What is needed
Reproduce the entries shown below only from the line with "Alpha-cat activates Mer." down to the line with "The complex of Abi + Hspc300 + Sra-1 activates Arpc5 group.", keeping both end lines and copying each one exactly.

(Dataset entries)
________

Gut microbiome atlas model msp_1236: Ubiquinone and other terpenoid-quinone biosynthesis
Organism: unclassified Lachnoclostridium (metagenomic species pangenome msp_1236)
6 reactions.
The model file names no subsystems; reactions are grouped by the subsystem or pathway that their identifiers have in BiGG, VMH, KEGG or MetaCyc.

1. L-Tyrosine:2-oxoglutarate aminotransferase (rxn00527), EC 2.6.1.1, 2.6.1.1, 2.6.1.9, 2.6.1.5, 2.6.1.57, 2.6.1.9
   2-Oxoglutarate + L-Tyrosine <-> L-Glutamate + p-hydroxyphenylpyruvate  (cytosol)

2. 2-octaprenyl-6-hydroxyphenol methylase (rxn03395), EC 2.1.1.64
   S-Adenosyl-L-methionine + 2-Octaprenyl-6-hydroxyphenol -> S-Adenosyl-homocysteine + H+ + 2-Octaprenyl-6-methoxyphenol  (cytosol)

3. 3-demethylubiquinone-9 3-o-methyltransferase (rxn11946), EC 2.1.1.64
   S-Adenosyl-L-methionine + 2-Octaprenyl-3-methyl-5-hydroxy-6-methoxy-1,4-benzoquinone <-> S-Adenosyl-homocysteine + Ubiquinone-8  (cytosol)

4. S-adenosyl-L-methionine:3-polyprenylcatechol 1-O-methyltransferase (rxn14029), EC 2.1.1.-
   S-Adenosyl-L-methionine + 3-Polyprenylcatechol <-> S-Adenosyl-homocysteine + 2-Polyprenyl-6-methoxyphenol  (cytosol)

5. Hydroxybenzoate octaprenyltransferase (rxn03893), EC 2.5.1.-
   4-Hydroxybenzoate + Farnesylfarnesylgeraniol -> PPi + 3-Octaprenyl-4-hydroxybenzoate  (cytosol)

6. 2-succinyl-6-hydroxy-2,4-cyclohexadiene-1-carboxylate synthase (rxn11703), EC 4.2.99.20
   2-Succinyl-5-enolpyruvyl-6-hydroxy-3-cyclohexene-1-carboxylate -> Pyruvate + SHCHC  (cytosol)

________

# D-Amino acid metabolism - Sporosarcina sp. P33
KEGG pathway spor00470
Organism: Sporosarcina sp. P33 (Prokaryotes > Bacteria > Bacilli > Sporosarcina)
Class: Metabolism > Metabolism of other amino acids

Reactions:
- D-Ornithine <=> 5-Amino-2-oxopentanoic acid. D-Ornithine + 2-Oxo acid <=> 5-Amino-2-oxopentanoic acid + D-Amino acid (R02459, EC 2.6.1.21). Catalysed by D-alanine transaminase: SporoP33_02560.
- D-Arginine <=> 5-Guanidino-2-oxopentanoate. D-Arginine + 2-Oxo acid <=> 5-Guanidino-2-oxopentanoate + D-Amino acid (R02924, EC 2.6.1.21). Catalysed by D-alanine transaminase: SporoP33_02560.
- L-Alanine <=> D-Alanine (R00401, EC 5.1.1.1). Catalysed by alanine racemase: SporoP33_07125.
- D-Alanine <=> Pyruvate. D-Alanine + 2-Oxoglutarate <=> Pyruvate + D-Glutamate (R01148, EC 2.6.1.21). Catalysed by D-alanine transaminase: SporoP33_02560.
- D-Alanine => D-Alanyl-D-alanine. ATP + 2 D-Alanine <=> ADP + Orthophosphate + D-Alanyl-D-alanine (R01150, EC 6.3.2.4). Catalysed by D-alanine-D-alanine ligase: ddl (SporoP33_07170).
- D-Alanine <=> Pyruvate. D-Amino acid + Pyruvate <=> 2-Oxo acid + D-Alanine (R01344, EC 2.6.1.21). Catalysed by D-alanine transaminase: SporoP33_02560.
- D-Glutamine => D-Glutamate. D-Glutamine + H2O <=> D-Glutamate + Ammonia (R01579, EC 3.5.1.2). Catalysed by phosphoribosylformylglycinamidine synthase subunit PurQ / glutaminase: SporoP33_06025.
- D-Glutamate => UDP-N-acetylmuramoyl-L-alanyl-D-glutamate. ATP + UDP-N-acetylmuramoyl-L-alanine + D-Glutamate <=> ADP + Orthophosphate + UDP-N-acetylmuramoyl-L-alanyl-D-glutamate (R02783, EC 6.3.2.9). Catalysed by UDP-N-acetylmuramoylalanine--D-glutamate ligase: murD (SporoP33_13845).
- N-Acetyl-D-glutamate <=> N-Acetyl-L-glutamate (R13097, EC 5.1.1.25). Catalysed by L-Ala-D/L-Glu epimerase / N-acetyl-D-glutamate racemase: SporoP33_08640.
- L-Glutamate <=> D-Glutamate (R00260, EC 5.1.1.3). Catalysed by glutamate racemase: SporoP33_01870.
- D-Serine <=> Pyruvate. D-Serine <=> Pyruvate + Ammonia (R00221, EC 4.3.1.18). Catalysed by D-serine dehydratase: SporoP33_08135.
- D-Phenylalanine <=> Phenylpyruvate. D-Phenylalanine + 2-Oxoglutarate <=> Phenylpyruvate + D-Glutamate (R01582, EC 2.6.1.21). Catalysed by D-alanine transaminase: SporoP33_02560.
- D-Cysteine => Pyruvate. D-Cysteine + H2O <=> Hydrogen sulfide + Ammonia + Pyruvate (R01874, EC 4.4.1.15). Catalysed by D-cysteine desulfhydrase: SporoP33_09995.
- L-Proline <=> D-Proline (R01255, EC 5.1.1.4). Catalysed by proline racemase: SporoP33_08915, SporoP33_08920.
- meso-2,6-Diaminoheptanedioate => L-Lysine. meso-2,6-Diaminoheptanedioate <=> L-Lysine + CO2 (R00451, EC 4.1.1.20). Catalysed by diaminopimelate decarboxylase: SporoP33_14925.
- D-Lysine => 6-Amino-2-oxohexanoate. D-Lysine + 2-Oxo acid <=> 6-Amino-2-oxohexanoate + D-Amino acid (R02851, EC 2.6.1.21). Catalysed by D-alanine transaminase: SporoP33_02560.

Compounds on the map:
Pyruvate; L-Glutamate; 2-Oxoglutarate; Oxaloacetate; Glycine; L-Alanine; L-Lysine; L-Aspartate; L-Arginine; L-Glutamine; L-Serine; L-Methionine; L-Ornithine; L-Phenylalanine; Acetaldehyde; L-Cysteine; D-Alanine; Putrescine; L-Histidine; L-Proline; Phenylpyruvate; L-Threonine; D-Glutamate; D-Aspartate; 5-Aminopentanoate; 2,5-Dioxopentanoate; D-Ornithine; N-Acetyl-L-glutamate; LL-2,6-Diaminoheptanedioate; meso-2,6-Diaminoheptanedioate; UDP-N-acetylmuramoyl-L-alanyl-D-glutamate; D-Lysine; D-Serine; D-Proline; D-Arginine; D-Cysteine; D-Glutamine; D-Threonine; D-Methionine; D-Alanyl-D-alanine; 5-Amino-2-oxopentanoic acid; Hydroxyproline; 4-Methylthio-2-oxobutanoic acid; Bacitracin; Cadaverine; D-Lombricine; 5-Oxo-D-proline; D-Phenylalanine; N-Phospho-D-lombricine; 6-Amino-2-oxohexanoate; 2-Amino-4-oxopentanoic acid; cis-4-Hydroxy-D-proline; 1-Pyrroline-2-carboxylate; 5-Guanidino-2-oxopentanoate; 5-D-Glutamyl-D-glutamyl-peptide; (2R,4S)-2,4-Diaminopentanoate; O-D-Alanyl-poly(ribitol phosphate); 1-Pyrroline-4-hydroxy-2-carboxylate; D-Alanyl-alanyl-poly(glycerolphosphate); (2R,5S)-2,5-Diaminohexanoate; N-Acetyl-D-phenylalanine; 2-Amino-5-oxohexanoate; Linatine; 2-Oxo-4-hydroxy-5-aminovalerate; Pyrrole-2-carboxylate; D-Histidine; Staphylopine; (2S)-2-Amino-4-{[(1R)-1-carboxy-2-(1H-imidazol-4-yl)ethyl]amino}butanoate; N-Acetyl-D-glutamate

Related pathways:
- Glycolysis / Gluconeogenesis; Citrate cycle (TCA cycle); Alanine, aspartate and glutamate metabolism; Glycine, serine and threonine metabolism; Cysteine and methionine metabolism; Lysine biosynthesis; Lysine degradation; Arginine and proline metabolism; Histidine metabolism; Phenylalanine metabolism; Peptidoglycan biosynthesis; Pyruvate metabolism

________

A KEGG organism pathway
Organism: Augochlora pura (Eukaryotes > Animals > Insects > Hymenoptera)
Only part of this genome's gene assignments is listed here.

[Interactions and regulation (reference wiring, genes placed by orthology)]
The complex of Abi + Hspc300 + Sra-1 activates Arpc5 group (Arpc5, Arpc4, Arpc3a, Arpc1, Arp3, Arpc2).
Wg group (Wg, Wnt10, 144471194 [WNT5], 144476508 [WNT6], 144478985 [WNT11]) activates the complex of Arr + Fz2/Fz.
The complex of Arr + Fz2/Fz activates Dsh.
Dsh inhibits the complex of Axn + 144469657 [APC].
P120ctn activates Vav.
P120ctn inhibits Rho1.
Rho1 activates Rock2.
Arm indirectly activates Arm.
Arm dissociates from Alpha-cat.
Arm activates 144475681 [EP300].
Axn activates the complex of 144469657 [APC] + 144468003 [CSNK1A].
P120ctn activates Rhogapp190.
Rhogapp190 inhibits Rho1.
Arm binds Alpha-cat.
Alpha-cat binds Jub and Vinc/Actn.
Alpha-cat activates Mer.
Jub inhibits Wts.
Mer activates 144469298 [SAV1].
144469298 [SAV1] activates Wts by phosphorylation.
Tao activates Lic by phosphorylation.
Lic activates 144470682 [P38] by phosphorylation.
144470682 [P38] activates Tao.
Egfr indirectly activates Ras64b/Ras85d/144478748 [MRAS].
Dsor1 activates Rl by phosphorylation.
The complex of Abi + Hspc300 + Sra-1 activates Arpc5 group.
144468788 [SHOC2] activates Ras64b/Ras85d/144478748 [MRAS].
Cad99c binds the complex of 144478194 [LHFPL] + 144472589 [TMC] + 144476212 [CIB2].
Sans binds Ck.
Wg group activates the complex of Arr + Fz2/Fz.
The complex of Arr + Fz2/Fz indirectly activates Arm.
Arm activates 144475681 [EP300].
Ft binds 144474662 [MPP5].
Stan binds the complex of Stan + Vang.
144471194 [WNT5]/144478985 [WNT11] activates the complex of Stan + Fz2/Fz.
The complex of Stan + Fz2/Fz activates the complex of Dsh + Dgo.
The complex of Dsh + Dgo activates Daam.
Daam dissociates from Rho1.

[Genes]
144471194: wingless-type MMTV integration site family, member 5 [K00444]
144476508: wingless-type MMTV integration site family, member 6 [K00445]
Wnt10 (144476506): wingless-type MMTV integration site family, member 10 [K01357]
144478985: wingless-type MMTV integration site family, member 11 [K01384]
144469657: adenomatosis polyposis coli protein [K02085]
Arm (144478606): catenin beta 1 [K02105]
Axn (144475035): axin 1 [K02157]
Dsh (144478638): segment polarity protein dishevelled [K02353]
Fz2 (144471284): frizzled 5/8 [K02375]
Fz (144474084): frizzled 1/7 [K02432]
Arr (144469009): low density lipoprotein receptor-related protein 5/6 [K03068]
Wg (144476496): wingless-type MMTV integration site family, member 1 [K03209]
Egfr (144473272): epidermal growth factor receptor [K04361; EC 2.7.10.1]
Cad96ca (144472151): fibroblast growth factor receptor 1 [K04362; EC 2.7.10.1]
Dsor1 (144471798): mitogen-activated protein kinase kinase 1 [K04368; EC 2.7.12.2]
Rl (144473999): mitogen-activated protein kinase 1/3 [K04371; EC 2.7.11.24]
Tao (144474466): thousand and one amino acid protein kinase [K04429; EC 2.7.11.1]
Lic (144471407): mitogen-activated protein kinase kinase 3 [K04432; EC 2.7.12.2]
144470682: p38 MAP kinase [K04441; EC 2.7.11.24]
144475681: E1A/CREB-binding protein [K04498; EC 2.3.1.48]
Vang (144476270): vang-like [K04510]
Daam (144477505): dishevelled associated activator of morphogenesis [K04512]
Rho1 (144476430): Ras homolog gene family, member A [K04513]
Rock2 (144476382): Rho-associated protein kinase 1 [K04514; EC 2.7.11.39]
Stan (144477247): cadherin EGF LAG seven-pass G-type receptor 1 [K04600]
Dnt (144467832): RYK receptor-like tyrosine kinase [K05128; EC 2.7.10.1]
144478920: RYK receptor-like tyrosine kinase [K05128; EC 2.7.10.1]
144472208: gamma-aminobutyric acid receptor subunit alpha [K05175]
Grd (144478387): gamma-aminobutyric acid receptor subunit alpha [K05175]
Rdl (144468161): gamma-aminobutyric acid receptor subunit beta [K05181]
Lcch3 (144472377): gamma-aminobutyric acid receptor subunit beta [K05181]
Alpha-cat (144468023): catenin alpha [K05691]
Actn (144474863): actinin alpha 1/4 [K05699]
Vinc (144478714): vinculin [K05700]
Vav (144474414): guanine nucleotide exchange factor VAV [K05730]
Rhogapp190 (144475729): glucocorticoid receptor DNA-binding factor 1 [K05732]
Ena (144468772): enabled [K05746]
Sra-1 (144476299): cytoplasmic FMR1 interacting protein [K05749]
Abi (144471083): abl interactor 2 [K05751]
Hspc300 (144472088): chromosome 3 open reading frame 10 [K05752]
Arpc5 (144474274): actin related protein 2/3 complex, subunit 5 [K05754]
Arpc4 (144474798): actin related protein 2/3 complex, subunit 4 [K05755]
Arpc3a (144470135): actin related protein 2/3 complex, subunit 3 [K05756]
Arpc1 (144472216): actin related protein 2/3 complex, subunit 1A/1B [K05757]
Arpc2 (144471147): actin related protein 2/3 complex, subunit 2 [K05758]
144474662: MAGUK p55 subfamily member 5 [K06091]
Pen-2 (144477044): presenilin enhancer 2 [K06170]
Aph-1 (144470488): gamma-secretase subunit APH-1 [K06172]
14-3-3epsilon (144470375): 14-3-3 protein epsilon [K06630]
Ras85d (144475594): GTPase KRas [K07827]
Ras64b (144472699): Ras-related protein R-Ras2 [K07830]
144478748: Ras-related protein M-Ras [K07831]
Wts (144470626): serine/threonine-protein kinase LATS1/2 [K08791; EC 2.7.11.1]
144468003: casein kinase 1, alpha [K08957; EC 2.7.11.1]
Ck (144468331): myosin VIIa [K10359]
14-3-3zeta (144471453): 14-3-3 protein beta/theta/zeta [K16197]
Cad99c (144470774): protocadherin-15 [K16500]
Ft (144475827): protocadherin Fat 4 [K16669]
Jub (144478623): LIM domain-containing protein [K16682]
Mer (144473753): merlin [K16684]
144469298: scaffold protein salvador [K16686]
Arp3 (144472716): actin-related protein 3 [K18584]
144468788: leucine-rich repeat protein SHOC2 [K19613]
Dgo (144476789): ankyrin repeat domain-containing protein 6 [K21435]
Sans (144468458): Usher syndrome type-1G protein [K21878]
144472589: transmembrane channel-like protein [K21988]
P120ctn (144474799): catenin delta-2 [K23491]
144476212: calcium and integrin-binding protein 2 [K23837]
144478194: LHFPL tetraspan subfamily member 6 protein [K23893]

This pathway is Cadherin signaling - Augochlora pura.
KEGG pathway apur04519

________

Written response
Alpha-cat activates Mer.
Jub inhibits Wts.
Mer activates 144469298 [SAV1].
144469298 [SAV1] activates Wts by phosphorylation.
Tao activates Lic by phosphorylation.
Lic activates 144470682 [P38] by phosphorylation.
144470682 [P38] activates Tao.
Egfr indirectly activates Ras64b/Ras85d/144478748 [MRAS].
Dsor1 activates Rl by phosphorylation.
The complex of Abi + Hspc300 + Sra-1 activates Arpc5 group.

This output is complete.